WinZip Courier handles the zipping and the sending rather more conveniently, from Outlook (2003, 2007 and 2010 versions, both 32 and 64-bit, but not the Office 2013 preview) or webmail services like Gmail and Hotmail using its own ZipSend service. That's actually powered by YouSendIt (you can just sign in with an existing YouSendIt account) and has the same free option of sending a single 50MB file at a time or up to 2GB of files if you pay $9.95 a month for ZipSend Pro.

Courier cuts out all the steps of zipping attachments separately, and a drop-down menu on the toolbar or ribbon in Outlook makes it easy to choose whether to zip all your attachments over a certain size or just for the current message. You can double-check the attachment in the Outlook preview pane before you send it, and you get a record of the files you've sent and what you said in your sent items folder with the rest of your email. Like WinZip, Courier zips files quite a bit faster than the built-in compression in Windows 7 and the file uploads to ZipSend in the background so you don't have to sit and wait for the message to send. What arrives is a link for downloading the file that expires after seven days (unless you're paying for ZipSend Pro, in which case you can choose how long the download is available for).

courier options
courier in outlook
Turn Courier on for all large attachments or pick for each message you send.

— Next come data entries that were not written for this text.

# FACT complex

Organism: Drosophila melanogaster
Source: Gene Ontology annotations
Aspect: cellular component
Evidence codes: IBA biological aspect of ancestor; IDA direct assay; IEA electronic annotation; IPI physical interaction

A histone chaperone complex that facilitates nucleosome disassembly and reassembly upon DNA or RNA polymerase passage.

Genes annotated directly (2):
- dre4 (dre4): part of, IDA PMID:19605348; IPI PMID:19605348; IDA PMID:20889714; IDA PMID:31242411; 2 more
- Ssrp (Structure specific recognition protein): part of, IDA PMID:19605348; IPI PMID:19605348; IDA PMID:20889714; IDA PMID:31242411; 1 more

Identifier: GO:0035101
Synonyms: Facilitates chromatin transcription complex
Parent terms: is a transcription elongation factor complex; part of chromatin
eukaryotic translation initiation factor 2B complex
Mus musculus, Gene Ontology annotations

A multisubunit guanine nucleotide exchange factor which catalyzes the exchange of GDP bound to initiation factor eIF2 for GTP, generating active eIF2-GTP. In humans, it is composed of five subunits, alpha, beta, delta, gamma and epsilon.

Identifier: GO:0005851
Synonyms: eIF-2B; eif2B
Parent terms: is a guanyl-nucleotide exchange factor complex; part of cytoplasm
Aspect: cellular component
Evidence codes: IBA biological aspect of ancestor; IEA electronic annotation; ISO sequence orthology; ISS sequence or structural similarity

Genes annotated directly (1):
- Eif2b3 (eukaryotic translation initiation factor 2B, subunit 3): part of, ISO; IBA; IEA

Genes annotated directly: part of, ISO; ISS; IBA; IEA; 1 more (4):
Eif2b1 Eif2b2 Eif2b4 Eif2b5
exosomal secretion
Sus scrofa, Gene Ontology annotations

The process whereby a membrane-bounded vesicle is released into the extracellular region by fusion of the limiting endosomal membrane of a multivesicular body with the plasma membrane.

Identifier: GO:1990182
Synonyms: exosomal secretory pathway; extracellular vesicular exosome secretion; multi-vesicular body fusion with plasma membrane; secretion of exosome
Parent terms: is a exocytosis; is a establishment of vesicle localization; part of extracellular exosome biogenesis
Aspect: biological process
Evidence codes: IEA electronic annotation

Genes annotated directly (3):
- COPS5 (COP9 signalosome subunit 5): involved in, IEA
- RAB11A (RAB11A, member RAS oncogene family): involved in, IEA
- RAB27A (RAB27A, member RAS oncogene family): involved in, IEA
GO term: nitric-oxide synthase regulator activity
Species: Macaca mulatta
Database: Gene Ontology annotations
Description: Binds to and modulates the activity of nitric oxide synthase.
Identifier: GO:0030235
Synonyms: nitric oxide synthase regulator activity
Parent terms: is a enzyme regulator activity
Child terms with annotated genes: nitric-oxide synthase inhibitor activity (2)
Aspect: molecular function
Evidence codes: IEA electronic annotation

Genes annotated directly (3):
- ACTB (actin beta): enables, IEA
- HSP90AA1 (heat shock protein 90 alpha family class A member 1): enables, IEA
- AKT1 (AKT serine/threonine kinase 1): enables, IEA

Further genes annotated to more specific terms (2):
ATP2B4, DDAH1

Courier also gives you an option for resizing images to smaller sizes (between 640x480 and 1,280x1,024). Again, there are plenty of other ways of doing this, but it's handy to be able select it from inside an email for all the images you attach.

image resize
Trim down the photos you're sending.

Courier can't put a toolbar in Gmail, Yahoo Mail and Hotmail, so it integrates with the file dialog in your browser (Internet Explorer 7, 8, and 9, Chrome 6 or Firefox 4 and later), adding checkboxes for zipping and encrypting files and a Resize Images button that work just like the Outlook add-in. These don't appear when you're uploading files on other sites like Google Drive and SkyDrive, just when you're working with email messages where Courier can get the address to send the attachment to. Cleverly, this works even if you attach the files before you address the email.

gmail attach
Zip large attachments for webmail and send them via ZipSend.

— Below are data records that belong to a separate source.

Organism: Xenopus tropicalis
Source: Gene Ontology annotations
Aspect: biological process
Evidence codes: IBA biological aspect of ancestor; IEA electronic annotation

Genes annotated directly (1):
- srp54 (signal recognition particle 54kDa): acts upstream of or within, IEA

Genes annotated directly: involved in, IBA (6):
spcs1, spcs2, spcs3, srpra, zfand2a, zfand2b

Further genes annotated to more specific terms (15):
sec61a1, sgta, sec62, srp72, ubl4a, srp68, srp14, fads2, tram2, sec61b, srp19, sec63, srp9, ssr3, tram1

GO term: protein targeting to ER
The process of directing proteins towards the endoplasmic reticulum (ER) using signals contained within the protein. One common mechanism uses a 16- to 30-residue signal sequence, typically located at the N-terminus of the protein and containing positively charged amino acids followed by a continuous stretch of hydrophobic residues, which directs the ribosome to the ER membrane and initiates transport of the growing polypeptide across the ER membrane.
Identifier: GO:0045047
Synonyms: protein targeting to endoplasmic reticulum; protein-endoplasmic reticulum targeting; protein-ER targeting
Parent terms: is a protein targeting; is a establishment of protein localization to endoplasmic reticulum
Child terms with annotated genes: SRP-dependent cotranslational protein targeting to membrane (13); post-translational protein targeting to endoplasmic reticulum membrane (7)
Disease: Temporomandibular Ankylosis
Species: Rattus norvegicus
Database: Rat Genome Database disease ontology annotations
Identifier: DOID:9009041
Synonyms: Ankylosis of the temporomandibular joint (TMJ)
Parent terms: is a ankylosis; is a Temporomandibular Joint Disorders
Evidence codes: IEP expression pattern

Genes annotated directly (1):
- Runx2 (RUNX family transcription factor 2): IEP PMID:36494653
# TPM3

Organism: Homo sapiens
Source: miEAA, NPInter precursor

microRNAs (2):
hsa-mir-30c-1 hsa-mir-150
Organism: Homo sapiens
Source: KEA3, prePPI library
Content: binding partners predicted by PrePPI

Interacting proteins (352):
ALK CD8B MUSK LYN SOCS3 MAP3K14 AR HCK ILK CDKL3 EFNA4 SMURF2 SAMD15 EP300 RIPK3 ZAP70 KDM6B MET BLK CDK6 ANKS4B NEK9 EFNA3 TSSK2 LIMK2
ANKS3 PRKCQ GRB14 EPHA5 ITGB3 OTOR TNK2 ROR2 FLT4 CBLC PKM CD8A SAMD1 SAMD12 SAMD9 FGFR3 PAK2 MAST1 TSSK6 KIT SRPK2 RYK FUT8 SH2B2 CDK5R2
NCK1 SHANK3 YWHAE DMPK IRS4 GAREM1 MAP2K7 PTEN EVPL AKT2 BMPR2 NTRK1 BAIAP2 DHH SRC PSMD4 INPPL1 YWHAB SOCS1 RIPK1 EPHA2 MAPK6 BRAF FLNA ZFYVE9
SNCA EPHB4 IL6ST SPEG MYLK PTPRT AMHR2 PRKCD CSNK2A3 PRKAR1B PRKAR2B AKT1 UBA1 HSP90AB1 FGF22 EPHB6 PRKAR2A ATXN1 TNNI3K PAK6 PPFIA2 AURKC CDK5R1 PDPK1 IGF1R
TESK1 SORBS1 PHKG1 SAMD10 CSK ABI1 MAP3K5 GRIN1 IRAK1 HIPK4 UBE2V1 PRKAA1 GRB2 SHANK2 FYN ROS1 EPHB2 KAZN GRK5 FGFR2 ARRB2 HIPK2 FGFR1 FLT1 EGFR
STAP2 CTNNB1 TEC TTBK1 RPS6KB2 PRKD1 INSRR PLS3 PRKCI MOS EPHA10 TRIM28 MAPK3 LIMK1 CAMK2D JAK3 TSSK1B CEACAM5 NCK2 MARK4 STK26 GUCY2D LATS1 BMX HSP90AA1
HHEX CCNB1 TSSK3 GRB7 DAPK2 STK24 ARAF SYK L3MBTL3 KDR RPS6KA1 GSK3B SAMD14 LATS2 LCK CDK1 PRKACA PTK2 GRB10 TP73 MATK ROCK1 DDHD2 ESR1 SFN
PKN1 PHKG2 LILRB1 SOCS2 MAP3K20 FES DDR1 CAMKV MST1R IL31RA ERBB2 ULK2 CAMK2A ULK1 FGFR4 PAK4 BRSK2 MAP3K10 IRS2 ROR1 GUCY2F HNRNPA2B1 FGR RPS6KA3 DGKD
SIK2 RPS6KA2 MAP3K4 NEK6 SMURF1 IRS1 PRKCG FLT3 PTK2B YES1 ERN2 RPS6KA4 NLK AURKA MAP4K1 DDR2 CSNK2A1 EPHA3 YWHAG EFNB3 CNKSR3 MPZL3 CCNF LAD1 SAMD3
DAPK3 AXL F7 EFNA5 UBD LCP2 ERBB4 HNF4A NTRK3 CNPPD1 CAMKK1 MAPK8IP2 MAP3K8 PRKACB EFNB1 MYO3B FGF3 NTRK2 CSNK1E MAP3K3 CHL1 PDGFRA GAREM2 CDK2 CNKSR2
NOTCH1 IKBKB CDK14 EPHA7 KSR1 PTPN11 CDK4 ABL2 ALPK2 FRK PIK3R1 STK35 JAK2 PRKCZ LTK SMAD3 GHR MERTK KALRN STAT3 SHC3 CCND1 OBSCN CACNA1A BCAR1
JAK1 CDC42BPG OXSR1 VRK3 PRKCA APP ANKS6 STYK1 F3 CD4 RET EFNA1 TEK GH1 TRIB3 PDGFRB MAPKAPK5 SBK1 GRK2 INSR LRRK1 YWHAQ SHC1 LRRK2 YWHAZ
BTK FN1 ITK EPHB1 TYK2 EPHB3 CBL FOXO1 ABL1 MAPK13 STAT5B ERN1 PTK6 ERBB3 PAK1 CCND3 TIE1 RPS6KB1 CCNP PRKCE L3MBTL4 EFNA2 BCR CD7 ADRB2
STK11 EPHA6 MAP3K2 ITGA4 MAP3K9 SAMD13 SAMD7 CDK5 BMPR1B MAP3K11 GSK3A PLK1 CNKSR1 CSF1R EPHA8 SAMD11 L3MBTL1 PTPRF ATM NEK8 STK25 EPHA4 MAP3K1 STAT5A STAT1
MARK2 SCML4

Kinase: EPHA1 (EPH receptor A1)
Organism: Rattus norvegicus
Source: Rat Genome Database disease ontology annotations
Evidence codes: ISO sequence orthology

Genes annotated directly (1):
- Proc (protein C, inactivator of coagulation factors Va and VIIIa): ISO from ClinVar PMID:10805275; ISO PMID:11434940; ISO from CTD PMID:14707701; 2 more

Further genes annotated to more specific terms (5):
- Clcn2 (chloride voltage-gated channel 2)
- Ggcx (gamma-glutamyl carboxylase)
- Pc (pyruvate carboxylase)
- Serpine1 (serpin family E member 1)
- Vwf (von Willebrand factor)

Disease: protein C deficiency
A thrombophilia that is characterized by recurrent venous thrombosis and that has material basis in heterozygous mutation in the PROC gene on chromosome 2q14.
Identifier: DOID:3756
Synonyms: Hereditary Thrombophilia Due To Protein C Deficiency; Protein C Deficiencies
Parent terms: is a autosomal dominant disease; is a thrombophilia; is a blood protein disease; is a Inherited Blood Coagulation Disease
Child terms with annotated genes: Acquired Protein C Deficiency (1); Congenital Thrombotic Disease, due to Protein C Deficiency (5)
Organism: Xenopus tropicalis
Source: Alliance of Genome Resources disease annotations
Evidence codes: IEA electronic annotation

Associated genes (1):
- sumo1 (small ubiquitin like modifier 1): implicated via orthology, IEA based on SUMO1 (Hsa)

Disease: orofacial cleft 10
An orofacial cleft that has material basis in mutation in the SUMO1 gene on chromosome 2q33.
Identifier: DOID:0080403
Synonyms: nonsyndromic cleft lip with or without cleft palate 10; OFC10
Parent terms: is a orofacial cleft
T-26c
Homo sapiens, Probes & Drugs

Targets (8):
- CHRM1 (cholinergic receptor muscarinic 1): biochemical pActivity 5.0
- TMEM97 (transmembrane protein 97): biochemical pActivity 5.34
- MMP2 (matrix metallopeptidase 2): biochemical pActivity 7.74
- MMP10 (matrix metallopeptidase 10): biochemical pActivity 6.8
- MMP3 (matrix metallopeptidase 3): biochemical pActivity 6.22
- HRH1 (histamine receptor H1): biochemical pActivity 7.01
- MMP8 (matrix metallopeptidase 8): biochemical pActivity 6.11
- MMP13 (matrix metallopeptidase 13): inhibitor; biochemical pActivity 11.16
platelet alpha granule
Bos taurus, Gene Ontology annotations

A secretory organelle found in blood platelets, which is unique in that it exhibits further compartmentalization and acquires its protein content via two distinct mechanisms: (1) biosynthesis predominantly at the megakaryocyte (MK) level (with some vestigial platelet synthesis) (e.g. platelet factor 4) and (2) endocytosis and pinocytosis at both the MK and circulating platelet levels (e.g. fibrinogen (Fg) and IgG).

Identifier: GO:0031091
Synonyms: platelet alpha-granule
Parent terms: is a secretory granule
Child terms with annotated genes: platelet alpha granule membrane (2)
Aspect: cellular component
Evidence codes: IBA biological aspect of ancestor; IEA electronic annotation; ISS sequence or structural similarity

Genes annotated directly (3):
- F5 (coagulation factor V): is active in, IBA | located in, IEA
- SERPINA5 (serpin family A member 5): located in, ISS
- VPS33B (VPS33B late endosome and lysosome associated): located in, ISS

Genes annotated directly: located in, IEA (8):
A0AAA9S7Y7, F8, FGG, MMRN1, SERPINE2, STXBP3, THBS1, TREML1

Further genes annotated to more specific terms (2):
SELP, SNCA
Disease: Smith-Lemli-Opitz syndrome
Species: Homo sapiens
Database: Orphanet rare diseases and associated genes
Description: A rare genetic developmental disorder characterized by multiple congenital anomalies (pre- and postnatal growth retardation, microcephaly, male genital anomalies), intellectual disability, and behavioral problems.
Identifier: ORPHA:818
Parent terms: is a Syndromic epicanthus; is a Rare disorder with ptosis; is a Sterol biosynthesis disorder; is a Syndrome with limb duplication, polydactyly, syndactyly, and/or hyperphalangy; is a Malformation syndrome with short stature; is a Multiple congenital anomalies/dysmorphic syndrome-intellectual disability; is a 46,XY difference of sex development due to a cholesterol synthesis defect; is a Syndromic renal or urinary tract malformation; is a Genetic multiple congenital anomalies/dysmorphic syndrome-intellectual disability; is a Craniofacial anomaly with cataract; is a Genetic malformation syndrome with short stature

Associated genes (1):
- DHCR7 (7-dehydrocholesterol reductase): disease-causing germline mutation(s) (loss of function), PMID:20301322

You can also zip and send the document you're working on in directly from the File menu in Word, Excel and PowerPoint. If the compressed file is larger than the limit you've set for Courier (or if you choose in the email window) it will be sent through ZipSend, otherwise you get a normal attachment. You can also save documents as zipped files directly from Word, Excel and PowerPoint with Courier installed.

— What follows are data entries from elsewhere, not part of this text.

Gene set: GOBP_PHAGOCYTOSIS_ENGULFMENT
Species: Homo sapiens
Database: MSigDB 2026.2.Hs, GO biological process
Description: phagocytosis, engulfment
Exact source: GO:0006911

Members (44):
ABCA7 ADGRB1 AIF1 ALOX15 ANO6 APPL2 ARHGAP12 ARHGAP25 BECN1 BIN2 C3 CD300A CD36 CD5L CDC42 CLCN2 DOCK1 ELMO1 F2RL1 FCGR1A GATA2 GSN GULP1 HAVCR1 ITGA2
ITGAM ITGB2 MARCO MEGF10 MSR1 MYH9 NCKAP1L PLCG2 RAB31 RAC1 SH3BP1 STAP1 THBS1 TREM2 VAMP7 XKR4 XKR6 XKR7 XKR8
EMC7 ENDOU ENPP1 ENPP3 ENSG00000004866 ENSG00000111850 ENSG00000122043 ENSG00000124224 ENSG00000133961 ENSG00000137843 ENSG00000171570 ENSG00000179082 ENSG00000181222 ENSG00000181355 ENSG00000184220 ENSG00000188185 ENSG00000196295 ENSG00000197912 ENSG00000203709 ENSG00000203804 ENSG00000213016 ENSG00000213443 ENSG00000215023 ENSG00000215105 ENSG00000215154
ENSG00000215878 ENSG00000217801 ENSG00000220739 ENSG00000223393 ENSG00000224032 ENSG00000224043 ENSG00000224078 ENSG00000224110 ENSG00000224220 ENSG00000224407 ENSG00000224732 ENSG00000225513 ENSG00000225625 ENSG00000225760 ENSG00000226233 ENSG00000226419 ENSG00000226441 ENSG00000226549 ENSG00000227036 ENSG00000227854 ENSG00000228262 ENSG00000228293 ENSG00000228430 ENSG00000228639 ENSG00000228737
ENSG00000229228 ENSG00000229388 ENSG00000230021 ENSG00000230284 ENSG00000230530 ENSG00000230731 ENSG00000231210 ENSG00000231236 ENSG00000231544 ENSG00000233235 ENSG00000233272 ENSG00000233396 ENSG00000233529 ENSG00000233537 ENSG00000233626 ENSG00000233766 ENSG00000233825 ENSG00000234350 ENSG00000234629 ENSG00000234784 ENSG00000235013 ENSG00000235035 ENSG00000235088 ENSG00000235181 ENSG00000235629
ENSG00000235665 ENSG00000235848 ENSG00000235888 ENSG00000236054 ENSG00000236591 ENSG00000236867 ENSG00000236928 ENSG00000237294 ENSG00000237298 ENSG00000237797 ENSG00000238123 ENSG00000238220 ENSG00000238290 ENSG00000239783 ENSG00000240050 ENSG00000240180 ENSG00000240875 ENSG00000241907 ENSG00000243243 ENSG00000244036 ENSG00000244301 ENSG00000244879 ENSG00000245552 ENSG00000245904 ENSG00000248092
ENSG00000248138 ENSG00000248458 ENSG00000248537 ENSG00000248587 ENSG00000248621 ENSG00000249249 ENSG00000249372 ENSG00000249572 ENSG00000249627 ENSG00000249881 ENSG00000250860 ENSG00000251276 ENSG00000253186 ENSG00000253553 ENSG00000253603 ENSG00000254450 ENSG00000254638 ENSG00000254677 ENSG00000254732 ENSG00000254791 ENSG00000255400 ENSG00000255973 ENSG00000256128 ENSG00000256151 ENSG00000256282
ENSG00000256385 ENSG00000256986 ENSG00000257287 ENSG00000257327 ENSG00000257488 ENSG00000258373 ENSG00000258427 ENSG00000258446 ENSG00000259003 ENSG00000259347 ENSG00000259513 ENSG00000259641 ENSG00000259685 ENSG00000259953 ENSG00000260101 ENSG00000260173 ENSG00000260483 ENSG00000260766 ENSG00000261459 ENSG00000261717 ENSG00000261832 ENSG00000263709 ENSG00000263809 ENSG00000264920 ENSG00000265118
ENSG00000266885 ENSG00000267001 ENSG00000267436 ENSG00000268804 ENSG00000268870 ENSG00000269307 ENSG00000269495 ENSG00000269540 ENSG00000269961 ENSG00000270435 ENSG00000270604 ENSG00000270708 ENSG00000271040 ENSG00000271332 ENSG00000271355 ENSG00000271361 ENSG00000271680 ENSG00000272259 ENSG00000272273 ENSG00000272438 ENSG00000272523 ENSG00000273015 ENSG00000273154 ENSG00000273155 ENSG00000273184
POU3F3 (POU class 3 homeobox 3)
Homo sapiens, ChEA3 tissue library, heart

Content: genes co-expressed with the factor in samples of this tissue

Co-expressed genes (300):
SLC12A1 PKHD1 PAX2 SLC5A8 HOXD10 CCDC198 PCDH15 ELF5 CLDN8 PTPRO CDH7 HOXD9 FAT2 HOXD4 TFCP2L1 HOXB9 SLC34A1 DACH2 KCNJ16 KCNJ1 ARMC3 LRRIQ1 BMP3 TSBP1 RPL35AP31
FUT9 RXFP2 CASR SIM1 SLC13A1 SLC17A1 SKOR2 FMN1 NOTCH2 KCNJ15 SP8 RP11-577N1.2 HS3ST4 TINAG ZFHX3 POU3F2 AXDND1 NOVA2 RPL21P109 CLDN16 STUM FBXL21P DCD TMEM72 DCHS2
DNAH7 NKAIN3 PIK3C2G HAO2 HOXD3 RP13-644M16.5 AC004945.1 VAV3 CDH16 CFAP43 ATP6V0A4 USP17L2 ONECUT2 PAX8 BTNL2 CLEC18B OLFM3 FAT1 SEMA3D CHRNA7 SPAG17 AC005588.2 DPP6 CUBN HNF4G
HOXA5 RP11-261B23.2 ROBO2 HOXC12 ADGRG2 USP17L11 ADAMTS16 GPC5 LHFPL3 AC009336.19 POU3F4 SULT1C3 IFNK DNAH6 CLEC18A ATRNL1 NEBL DACH1 HOXC4 FAT3 TXNP6 RPL17P19 MECOM TAS2R3 NPAS3
UGT8 GRM7 FREM1 HOXA2 WT1 HOXD8 KIAA1210 ZNF492 SCIN PTPRQ BHMT FRMD1 LRRC19 SYTL2 BMPR1B MST1L AP000866.1 OCA2 RP11-17E4.1 RP11-173G21.1 HNRNPH1 ZIC5 REN DNAH12 NUP58P1
DDX17 EYA1 RP5-862P8.2 DCC RP11-86K22.1 TMPRSS4 NTRK2 NBPF10 AC109631.1 ZNF663P SACK1A DNAH5 TYRO3P PNLIP GEMIN8P3 FAM133CP OPCML CCDC14 USP17L7 GFRA1 DYNC2H1 ZNF736 TSGA10 CCSER1 AC124312.1
UNC5C NEXMIF AC006355.3 AC003989.4 PSMA6P1 PCDH18 ELAVL4 MTND1P32 NDST3 NRG3 HOXC5 NPHS1 SETBP1 ZNF99 NRIP1 PRDX3P3 PEG3 HTR1F CELA3A FCRL5 SLC3A1 MEST AC026348.1 FAT4 ERVW-1
TDRD5 PHACTR2P1 HEPHL1 HGD FAM120C GSG1L TMPO TCP11X2 SPEF2 MAGI2 DNAH14 TRPM3 NOTCH2NLA RP11-183E9.2 BMP10 SLC26A7 RP11-744O11.2 RTKN2 LRP6 HYDIN2 TMEM169 IPCEF1 PDZRN4 PGBD2 PRSS37
ZNF726 FRAS1 PROM2 HOXD11 CA10 ZNF300 WASF1P1 HOXB6 CIMAP1A RFX3 HNRNPA1P2 CSH2 HOXC11 EMX2 UTRN HYDIN SYNE2 ANKRD36 MTMR7 CRYBG1 CENPF RP11-351I21.7 CNKSR3 ANKDD1B CBLN4
RP11-274J7.3 RPL21P32 MDH1B PRKDC AMY2A ATP6V0E1P1 TSPYL5 MBNL3 OTUD4P1 ZBTB7C HOXB3 TAS2R4 CTNNB1 NXF2B MBD5 CSH1 MIB1 MTRNR2L11 TCP11X1 FBXO15 GPC3 GS1-124K5.2 RP11-144O23.8 TIA1 SHANK2
RP4-633I8.3 CSMD3 HTR2B AKAP12 INSYN2A HOOK1 SLC12A2 RP11-780M14.1 AKIRIN1P1 A1CF ETNK1 KIF12 NBAS ADAM32 CCDC169 NBPF14 TBCAP2 PARD3B COBLL1 ZNF37BP KLHDC7A SMAD2 TMPPE HOXC9 ZBP1
RPL3P6 SFPQ ZNF594 TNC LRFN5 PPP1R9A EFHC1 MATR3 RP11-203P23.2 AGXT2 LRATD1 ADGRV1 USP17L22 PRLR ADAMTS20 NR2F1 ITGA8 DNER AC091813.2 HOXA9 RAD51B ITPR1 FEZF2 NXNL2 TMPRSS11D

You can password-protect and encrypt the zipped files if they're confidential. For businesses, another advantage over the YouSendIt client (which is a web app that occasionally demands to be updated before it will run) is that Courier has a standard MSI installer so you can build it into your Windows image instead of having to help users install it themselves. For £21.95 (less with a volume licence), WinZip Courier saves you quite a bit of aggravation if you regularly need to email large files around.